(Collection entries)

Kalax.0116s0070 Kalax.0181s0042 Kalax.0005s0237 Kalax.0032s0105 Kalax.0033s0133 Kalax.0026s0071 Kalax.0458s0020 Kalax.0355s0017 Kalax.0202s0047 Kalax.0267s0028 Kalax.0434s0002 Kalax.0899s0015 Kalax.0595s0013 Kalax.0239s0023 Kalax.0307s0017 Kalax.0601s0024 Kalax.0677s0021 Kalax.0015s0166 Kalax.0438s0033 Kalax.1001s0004 Kalax.0021s0038 Kalax.0044s0008 Kalax.0355s0019 Kalax.0027s0140 Kalax.0132s0035
Kalax.0069s0082 Kalax.0004s0130 Kalax.0552s0010 Kalax.0239s0039 Kalax.1473s0001 Kalax.0055s0045 Kalax.0506s0013 Kalax.0060s0149 Kalax.0248s0010 Kalax.0015s0199 Kalax.0478s0037 Kalax.0268s0043 Kalax.0067s0094 Kalax.0633s0013 Kalax.0051s0123 Kalax.0126s0004 Kalax.0030s0067 Kalax.0187s0043 Kalax.0792s0009 Kalax.0437s0006 Kalax.0021s0127 Kalax.1150s0007 Kalax.0437s0015 Kalax.1167s0002 Kalax.0060s0070
Kalax.0219s0033 Kalax.0316s0036 Kalax.0260s0008 Kalax.0088s0072 Kalax.0648s0005 Kalax.0378s0004 Kalax.0012s0185 Kalax.0039s0019 Kalax.0361s0038 Kalax.0039s0107 Kalax.0043s0047 Kalax.0008s0059 Kalax.0002s0106 Kalax.0324s0012 Kalax.0036s0052 Kalax.0078s0089 Kalax.0144s0008 Kalax.1697s0001 Kalax.0287s0038 Kalax.0164s0095 Kalax.0354s0037 Kalax.0085s0065 Kalax.0373s0031 Kalax.0052s0059 Kalax.0375s0034
Kalax.0249s0001 Kalax.0279s0005 Kalax.0017s0101 Kalax.0204s0050 Kalax.0821s0022 Kalax.0605s0001 Kalax.0536s0004 Kalax.0060s0105 Kalax.0024s0006 Kalax.0298s0062 Kalax.0708s0014 Kalax.0116s0062 Kalax.0100s0068 Kalax.0256s0005 Kalax.0012s0096 Kalax.0239s0020 Kalax.0136s0047 Kalax.0038s0083 Kalax.0296s0026 Kalax.0820s0015 Kalax.0222s0029 Kalax.0554s0013 Kalax.0085s0039 Kalax.0775s0017 Kalax.0244s0034
Kalax.0018s0030 Kalax.0017s0036 Kalax.0546s0001 Kalax.0568s0028 Kalax.0085s0053 Kalax.0186s0067 Kalax.0783s0011 Kalax.1880s0001 Kalax.0358s0027 Kalax.0052s0032 Kalax.0075s0058 Kalax.0343s0011 Kalax.0055s0134 Kalax.0858s0018 Kalax.0225s0063 Kalax.0019s0055 Kalax.0535s0015 Kalax.0009s0199 Kalax.0186s0036 Kalax.0024s0004 Kalax.0016s0110 Kalax.0321s0012 Kalax.0461s0003 Kalax.0031s0046 Kalax.0003s0048
Kalax.0009s0131 Kalax.0896s0014 Kalax.0081s0068 Kalax.0251s0023 Kalax.0036s0109 Kalax.0053s0069 Kalax.0017s0030 Kalax.0429s0005 Kalax.1487s0002 Kalax.0020s0115 Kalax.0371s0020 Kalax.1215s0003 Kalax.1397s0009 Kalax.0236s0023 Kalax.0394s0036 Kalax.0060s0116 Kalax.0298s0063 Kalax.0050s0001 Kalax.0538s0015 Kalax.0010s0102 Kalax.0085s0011 Kalax.0038s0180 Kalax.0329s0054 Kalax.0382s0014 Kalax.0528s0016
Kalax.0844s0003 Kalax.0128s0023 Kalax.0808s0003 Kalax.1137s0005 Kalax.0011s0168 Kalax.0072s0010 Kalax.0039s0063 Kalax.0152s0028 Kalax.0034s0013 Kalax.0293s0037 Kalax.0028s0171 Kalax.0067s0109 Kalax.0477s0005 Kalax.0056s0090 Kalax.0425s0019 Kalax.0330s0038 Kalax.1393s0003 Kalax.0013s0242 Kalax.0567s0021 Kalax.0094s0022 Kalax.0160s0033 Kalax.0300s0026 Kalax.0028s0062 Kalax.0412s0005 Kalax.0362s0044
Kalax.0579s0028 Kalax.0915s0002 Kalax.1258s0003 Kalax.0107s0016 Kalax.0259s0027 Kalax.0080s0028 Kalax.0960s0007 Kalax.0051s0054 Kalax.0044s0051 Kalax.0236s0062 Kalax.0162s0067 Kalax.0602s0023 Kalax.0118s0086 Kalax.1250s0002 Kalax.0049s0139 Kalax.0097s0104 Kalax.1568s0001 Kalax.0241s0018 Kalax.0752s0012 Kalax.0024s0091 Kalax.0049s0140 Kalax.0710s0005 Kalax.0586s0025 Kalax.0167s0038 Kalax.0065s0073
Kalax.0008s0021 Kalax.0011s0006 Kalax.0458s0019 Kalax.0037s0099 Kalax.0338s0028 Kalax.0008s0066 Kalax.0132s0040 Kalax.0299s0019 Kalax.0870s0013 Kalax.0160s0045 Kalax.0005s0143 Kalax.0781s0015 Kalax.0640s0013 Kalax.0014s0033 Kalax.1606s0003 Kalax.0298s0009 Kalax.0530s0024 Kalax.1056s0003 Kalax.0263s0058 Kalax.1216s0006 Kalax.0057s0051 Kalax.0904s0003 Kalax.0709s0018 Kalax.0014s0159 Kalax.0315s0017
Kalax.0611s0004 Kalax.0142s0049 Kalax.0239s0055 Kalax.0602s0015 Kalax.0108s0040 Kalax.0060s0094 Kalax.0273s0032 Kalax.0182s0069 Kalax.0036s0066 Kalax.0108s0071 Kalax.0097s0035 Kalax.0091s0116 Kalax.0956s0003 Kalax.0171s0043 Kalax.0007s0072 Kalax.0705s0010 Kalax.0450s0039 Kalax.0011s0095 Kalax.0005s0002 Kalax.0004s0322 Kalax.0221s0021 Kalax.0035s0117 Kalax.0041s0007 Kalax.0448s0005 Kalax.0839s0010
Kalax.1419s0004 Kalax.0201s0024 Kalax.1629s0003 Kalax.0632s0013 Kalax.0496s0012 Kalax.0635s0007 Kalax.0499s0018 Kalax.0616s0025 Kalax.0338s0027 Kalax.0773s0011 Kalax.0195s0037 Kalax.0032s0155 Kalax.1049s0009 Kalax.0115s0074 Kalax.0018s0084 Kalax.0408s0046 Kalax.0072s0028 Kalax.0013s0256 Kalax.0132s0071 Kalax.0009s0116 Kalax.0344s0021 Kalax.0900s0011 Kalax.0009s0026 Kalax.0634s0006 Kalax.0311s0028
Kalax.0218s0064 Kalax.0138s0018 Kalax.1734s0002 Kalax.0191s0053 Kalax.0118s0065 Kalax.0481s0002 Kalax.0159s0050 Kalax.0621s0023 Kalax.0544s0013 Kalax.0254s0009 Kalax.0163s0045 Kalax.0634s0004 Kalax.0261s0003 Kalax.0731s0006 Kalax.0514s0036 Kalax.0347s0046 Kalax.0831s0006 Kalax.0413s0034 Kalax.0104s0063 Kalax.0580s0022 Kalax.0039s0119 Kalax.0031s0011 Kalax.1768s0001 Kalax.0379s0030 Kalax.0285s0016
Kalax.0205s0082 Kalax.1059s0004 Kalax.1133s0007 Kalax.0017s0091 Kalax.0045s0066 Kalax.0281s0003 Kalax.0396s0044 Kalax.1770s0001 Kalax.0131s0066 Kalax.0002s0193 Kalax.1319s0003 Kalax.0224s0020 Kalax.0535s0013 Kalax.0279s0032 Kalax.0904s0015 Kalax.0147s0010 Kalax.1321s0006 Kalax.0035s0137 Kalax.0027s0100 Kalax.0716s0006 Kalax.0096s0047 Kalax.0186s0037 Kalax.0336s0044 Kalax.0172s0029 Kalax.0457s0002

» **Work request**
From the entries above, give again exactly the lines running from the line with "Kalax.0069s0082 Kalax.0004s0130 Kalax.0552s0010" to the line with "Kalax.0249s0001 Kalax.0279s0005 Kalax.0017s0101"; include both of those lines.

» **Result**
Kalax.0069s0082 Kalax.0004s0130 Kalax.0552s0010 Kalax.0239s0039 Kalax.1473s0001 Kalax.0055s0045 Kalax.0506s0013 Kalax.0060s0149 Kalax.0248s0010 Kalax.0015s0199 Kalax.0478s0037 Kalax.0268s0043 Kalax.0067s0094 Kalax.0633s0013 Kalax.0051s0123 Kalax.0126s0004 Kalax.0030s0067 Kalax.0187s0043 Kalax.0792s0009 Kalax.0437s0006 Kalax.0021s0127 Kalax.1150s0007 Kalax.0437s0015 Kalax.1167s0002 Kalax.0060s0070
Kalax.0219s0033 Kalax.0316s0036 Kalax.0260s0008 Kalax.0088s0072 Kalax.0648s0005 Kalax.0378s0004 Kalax.0012s0185 Kalax.0039s0019 Kalax.0361s0038 Kalax.0039s0107 Kalax.0043s0047 Kalax.0008s0059 Kalax.0002s0106 Kalax.0324s0012 Kalax.0036s0052 Kalax.0078s0089 Kalax.0144s0008 Kalax.1697s0001 Kalax.0287s0038 Kalax.0164s0095 Kalax.0354s0037 Kalax.0085s0065 Kalax.0373s0031 Kalax.0052s0059 Kalax.0375s0034
Kalax.0249s0001 Kalax.0279s0005 Kalax.0017s0101 Kalax.0204s0050 Kalax.0821s0022 Kalax.0605s0001 Kalax.0536s0004 Kalax.0060s0105 Kalax.0024s0006 Kalax.0298s0062 Kalax.0708s0014 Kalax.0116s0062 Kalax.0100s0068 Kalax.0256s0005 Kalax.0012s0096 Kalax.0239s0020 Kalax.0136s0047 Kalax.0038s0083 Kalax.0296s0026 Kalax.0820s0015 Kalax.0222s0029 Kalax.0554s0013 Kalax.0085s0039 Kalax.0775s0017 Kalax.0244s0034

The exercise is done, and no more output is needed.